  2-(9Z-octadecenoyl)-glycerol + ATP = 2-(9Z-octadecenoyl)-sn-glycero-3-phosphate + ADP + H(+) [RHEA:63328]
  1,2-dihexadecanoyl-sn-glycerol + ATP = 1,2-dihexadecanoyl-sn-glycero-3-phosphate + ADP + H(+) [RHEA:63324]
Member: diacylglycerol kinase (ATP) (EC 2.7.1.107). Genes: DGKB (A0A8C3VMW2), DGKG (A0A8C3XBA4)
  1,2-di-(9Z-octadecenoyl)-sn-glycerol + ATP = 1,2-di-(9Z-octadecenoyl)-sn-glycero-3-phosphate + ADP + H(+) [RHEA:40327]
  a 1,2-diacyl-sn-glycerol + ATP = a 1,2-diacyl-sn-glycero-3-phosphate + ADP + H(+) [RHEA:10272]
  1-octadecanoyl-2-(5Z,8Z,11Z,14Z-eicosatetraenoyl)-sn-glycerol + ATP = 1-octadecanoyl-2-(5Z,8Z,11Z,14Z-eicosatetraenoyl)-sn-glycero-3-phosphate + ADP + H(+) [RHEA:40323]
  1,2-didecanoyl-sn-glycerol + ATP = 1,2-didecanoyl-sn-glycero-3-phosphate + ADP + H(+) [RHEA:43428]
  1-octadecanoyl-2-(9Z,12Z)-octadecadienoyl-sn-glycerol + ATP = 1-octadecanoyl-2-(9Z,12Z-octadecadienoyl)-sn-glycero-3-phosphate + ADP + H(+) [RHEA:40339]
Member: diacylglycerol kinase (ATP) (EC 2.7.1.107); alkylglycerol kinase (EC 2.7.1.93). Genes: DGKZ (A0A8C3YTQ7)
  1,2-di-(9Z-octadecenoyl)-sn-glycerol + ATP = 1,2-di-(9Z-octadecenoyl)-sn-glycero-3-phosphate + ADP + H(+) [RHEA:40327]
  a 1,2-diacyl-sn-glycerol + ATP = a 1,2-diacyl-sn-glycero-3-phosphate + ADP + H(+) [RHEA:10272]
  1-octadecanoyl-2-(5Z,8Z,11Z,14Z-eicosatetraenoyl)-sn-glycerol + ATP = 1-octadecanoyl-2-(5Z,8Z,11Z,14Z-eicosatetraenoyl)-sn-glycero-3-phosphate + ADP + H(+) [RHEA:40323]
  1,2-didecanoyl-sn-glycerol + ATP = 1,2-didecanoyl-sn-glycero-3-phosphate + ADP + H(+) [RHEA:43428]
  1-O-hexadecyl-sn-glycerol + ATP = 1-O-hexadecyl-sn-glycero-3-phosphate + ADP + H(+) [RHEA:41672]
  1-O-hexadecyl-2-acetyl-sn-glycerol + ATP = 1-O-hexadecyl-2-acetyl-sn-glycero-3-phosphate + ADP + H(+) [RHEA:41676]
  a 1-O-alkyl-sn-glycerol + ATP = a 1-O-alkyl-sn-glycero-3-phosphate + ADP + H(+) [RHEA:16937]
  1-O-alkyl-2-acyl-sn-glycerol + ATP = 1-O-alkyl-2-acyl-sn-glycero-3-phosphate + ADP + H(+) [RHEA:44072]
  1-O-hexadecyl-2-(9Z-octadecenoyl)-sn-glycerol + ATP = 1-O-hexadecyl-2-(9Z-octadecenoyl)-sn-glycero-3-phosphate + ADP + H(+) [RHEA:40407]
  1-O-hexadecyl-2-(5Z,8Z,11Z,14Z-eicosatetraenoyl)-sn-glycerol + ATP = 1-O-hexadecyl-2-(5Z,8Z,11Z,14Z-eicosatetraenoyl)-sn-glycero-3-phosphate + ADP + H(+) [RHEA:40403]
  1-hexadecanoyl-2-(9Z-octadecenoyl)-sn-glycerol + ATP = 1-hexadecanoyl-2-(9Z-octadecenoyl)-sn-glycero-3-phosphate + ADP + H(+) [RHEA:43416]
  1,2-di-(5Z,8Z,11Z,14Z)-eicosatetraenoyl-sn-glycerol + ATP = 1,2-di-(5Z,8Z,11Z,14Z)-eicosatetraenoyl-sn-glycero-3-phosphate + ADP + H(+) [RHEA:40351]
  1-eicosanoyl-2-(5Z,8Z,11Z,14Z)-eicosatetraenoyl-sn-glycerol + ATP = 1-eicosanoyl-2-(5Z,8Z,11Z,14Z)-eicosatetraenoyl-sn-glycero-3-phosphate + ADP + H(+) [RHEA:40331]
  1-hexadecanoyl-2-(5Z,8Z,11Z,14Z-eicosatetraenoyl)-sn-glycerol + ATP = 1-hexadecanoyl-2-(5Z,8Z,11Z,14Z-eicosatetraenoyl)-sn-glycero-3-phosphate + ADP + H(+) [RHEA:40335]
  1-(9Z-octadecenoyl)-2-hexadecanoyl-sn-glycerol + ATP = 1-(9Z)-octadecenoyl-2-hexadecanoyl-sn-glycero-3-phosphate + ADP + H(+) [RHEA:43420]
  1,2-ditetradecanoyl-sn-glycerol + ATP = 1,2-ditetradecanoyl-sn-glycero-3-phosphate + ADP + H(+) [RHEA:43444]
  1-octadecanoyl-2-(9Z-octadecenoyl)-sn-glycerol + ATP = 1-octadecanoyl-2-(9Z-octadecenoyl)-sn-glycero-3-phosphate + ADP + H(+) [RHEA:43424]
  1-octadecanoyl-2-(4Z,7Z,10Z,13Z,16Z,19Z-docosahexaenoyl)-sn-glycerol + ATP = 1-octadecanoyl-2-(4Z,7Z,10Z,13Z,16Z,19Z-docosahexaenoyl)-sn-glycero-3-phosphate + ADP + H(+) [RHEA:40359]
Member: diacylglycerol kinase (ATP) (EC 2.7.1.107); alkylglycerol kinase (EC 2.7.1.93). Genes: DGKZ (A0A8C4FH19)
  1,2-di-(9Z-octadecenoyl)-sn-glycerol + ATP = 1,2-di-(9Z-octadecenoyl)-sn-glycero-3-phosphate + ADP + H(+) [RHEA:40327]
  a 1,2-diacyl-sn-glycerol + ATP = a 1,2-diacyl-sn-glycero-3-phosphate + ADP + H(+) [RHEA:10272]
  1-octadecanoyl-2-(5Z,8Z,11Z,14Z-eicosatetraenoyl)-sn-glycerol + ATP = 1-octadecanoyl-2-(5Z,8Z,11Z,14Z-eicosatetraenoyl)-sn-glycero-3-phosphate + ADP + H(+) [RHEA:40323]
  1,2-didecanoyl-sn-glycerol + ATP = 1,2-didecanoyl-sn-glycero-3-phosphate + ADP + H(+) [RHEA:43428]
  1-O-alkyl-2-acyl-sn-glycerol + ATP = 1-O-alkyl-2-acyl-sn-glycero-3-phosphate + ADP + H(+) [RHEA:44072]
  a 1-O-alkyl-sn-glycerol + ATP = a 1-O-alkyl-sn-glycero-3-phosphate + ADP + H(+) [RHEA:16937]
  1-O-hexadecyl-sn-glycerol + ATP = 1-O-hexadecyl-sn-glycero-3-phosphate + ADP + H(+) [RHEA:41672]
  1-O-hexadecyl-2-acetyl-sn-glycerol + ATP = 1-O-hexadecyl-2-acetyl-sn-glycero-3-phosphate + ADP + H(+) [RHEA:41676]
  1-O-hexadecyl-2-(5Z,8Z,11Z,14Z-eicosatetraenoyl)-sn-glycerol + ATP = 1-O-hexadecyl-2-(5Z,8Z,11Z,14Z-eicosatetraenoyl)-sn-glycero-3-phosphate + ADP + H(+) [RHEA:40403]
  1-hexadecanoyl-2-(9Z-octadecenoyl)-sn-glycerol + ATP = 1-hexadecanoyl-2-(9Z-octadecenoyl)-sn-glycero-3-phosphate + ADP + H(+) [RHEA:43416]
  1-O-hexadecyl-2-(9Z-octadecenoyl)-sn-glycerol + ATP = 1-O-hexadecyl-2-(9Z-octadecenoyl)-sn-glycero-3-phosphate + ADP + H(+) [RHEA:40407]
  1-hexadecanoyl-2-(5Z,8Z,11Z,14Z-eicosatetraenoyl)-sn-glycerol + ATP = 1-hexadecanoyl-2-(5Z,8Z,11Z,14Z-eicosatetraenoyl)-sn-glycero-3-phosphate + ADP + H(+) [RHEA:40335]
  1-eicosanoyl-2-(5Z,8Z,11Z,14Z)-eicosatetraenoyl-sn-glycerol + ATP = 1-eicosanoyl-2-(5Z,8Z,11Z,14Z)-eicosatetraenoyl-sn-glycero-3-phosphate + ADP + H(+) [RHEA:40331]
  1,2-di-(5Z,8Z,11Z,14Z)-eicosatetraenoyl-sn-glycerol + ATP = 1,2-di-(5Z,8Z,11Z,14Z)-eicosatetraenoyl-sn-glycero-3-phosphate + ADP + H(+) [RHEA:40351]
  1-octadecanoyl-2-(4Z,7Z,10Z,13Z,16Z,19Z-docosahexaenoyl)-sn-glycerol + ATP = 1-octadecanoyl-2-(4Z,7Z,10Z,13Z,16Z,19Z-docosahexaenoyl)-sn-glycero-3-phosphate + ADP + H(+) [RHEA:40359]
  1,2-ditetradecanoyl-sn-glycerol + ATP = 1,2-ditetradecanoyl-sn-glycero-3-phosphate + ADP + H(+) [RHEA:43444]
  1-octadecanoyl-2-(9Z-octadecenoyl)-sn-glycerol + ATP = 1-octadecanoyl-2-(9Z-octadecenoyl)-sn-glycero-3-phosphate + ADP + H(+) [RHEA:43424]
  1-(9Z-octadecenoyl)-2-hexadecanoyl-sn-glycerol + ATP = 1-(9Z)-octadecenoyl-2-hexadecanoyl-sn-glycero-3-phosphate + ADP + H(+) [RHEA:43420]
Member: diacylglycerol kinase (ATP) (EC 2.7.1.107); alkylglycerol kinase (EC 2.7.1.93). Genes: DGKQ (A0A8C3VYE8)
  1,2-di-(9Z-octadecenoyl)-sn-glycerol + ATP = 1,2-di-(9Z-octadecenoyl)-sn-glycero-3-phosphate + ADP + H(+) [RHEA:40327]
  a 1,2-diacyl-sn-glycerol + ATP = a 1,2-diacyl-sn-glycero-3-phosphate + ADP + H(+) [RHEA:10272]
  1-octadecanoyl-2-(5Z,8Z,11Z,14Z-eicosatetraenoyl)-sn-glycerol + ATP = 1-octadecanoyl-2-(5Z,8Z,11Z,14Z-eicosatetraenoyl)-sn-glycero-3-phosphate + ADP + H(+) [RHEA:40323]
  1-O-alkyl-2-acyl-sn-glycerol + ATP = 1-O-alkyl-2-acyl-sn-glycero-3-phosphate + ADP + H(+) [RHEA:44072]
  1-O-hexadecyl-2-acetyl-sn-glycerol + ATP = 1-O-hexadecyl-2-acetyl-sn-glycero-3-phosphate + ADP + H(+) [RHEA:41676]
  a 1-O-alkyl-sn-glycerol + ATP = a 1-O-alkyl-sn-glycero-3-phosphate + ADP + H(+) [RHEA:16937]
  1-O-hexadecyl-sn-glycerol + ATP = 1-O-hexadecyl-sn-glycero-3-phosphate + ADP + H(+) [RHEA:41672]
Member: diacylglycerol kinase (ATP) (EC 2.7.1.107). Genes: DGKE (A0A8C3WAS4)
  1,2-di-(9Z-octadecenoyl)-sn-glycerol + ATP = 1,2-di-(9Z-octadecenoyl)-sn-glycero-3-phosphate + ADP + H(+) [RHEA:40327]
  a 1,2-diacyl-sn-glycerol + ATP = a 1,2-diacyl-sn-glycero-3-phosphate + ADP + H(+) [RHEA:10272]
  1-octadecanoyl-2-(9Z,12Z)-octadecadienoyl-sn-glycerol + ATP = 1-octadecanoyl-2-(9Z,12Z-octadecadienoyl)-sn-glycero-3-phosphate + ADP + H(+) [RHEA:40339]
  1-hexadecanoyl-2-(5Z,8Z,11Z,14Z-eicosatetraenoyl)-sn-glycerol + ATP = 1-hexadecanoyl-2-(5Z,8Z,11Z,14Z-eicosatetraenoyl)-sn-glycero-3-phosphate + ADP + H(+) [RHEA:40335]
  1,2-di-(5Z,8Z,11Z,14Z)-eicosatetraenoyl-sn-glycerol + ATP = 1,2-di-(5Z,8Z,11Z,14Z)-eicosatetraenoyl-sn-glycero-3-phosphate + ADP + H(+) [RHEA:40351]
  1-eicosanoyl-2-(5Z,8Z,11Z,14Z)-eicosatetraenoyl-sn-glycerol + ATP = 1-eicosanoyl-2-(5Z,8Z,11Z,14Z)-eicosatetraenoyl-sn-glycero-3-phosphate + ADP + H(+) [RHEA:40331]
  1,2-di-(9Z,12Z-octadecadienoyl)-sn-glycerol + ATP = 1,2-di-(9Z,12Z-octadecadienoyl)-sn-glycero-3-phosphate + ADP + H(+) [RHEA:40355]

- What you have to do -
Scan the data above and copy each line containing the word "DGKZ".

- Result of the exercise -
Member: diacylglycerol kinase (ATP) (EC 2.7.1.107); alkylglycerol kinase (EC 2.7.1.93). Genes: DGKZ (A0A8C3YTQ7)
Member: diacylglycerol kinase (ATP) (EC 2.7.1.107); alkylglycerol kinase (EC 2.7.1.93). Genes: DGKZ (A0A8C4FH19)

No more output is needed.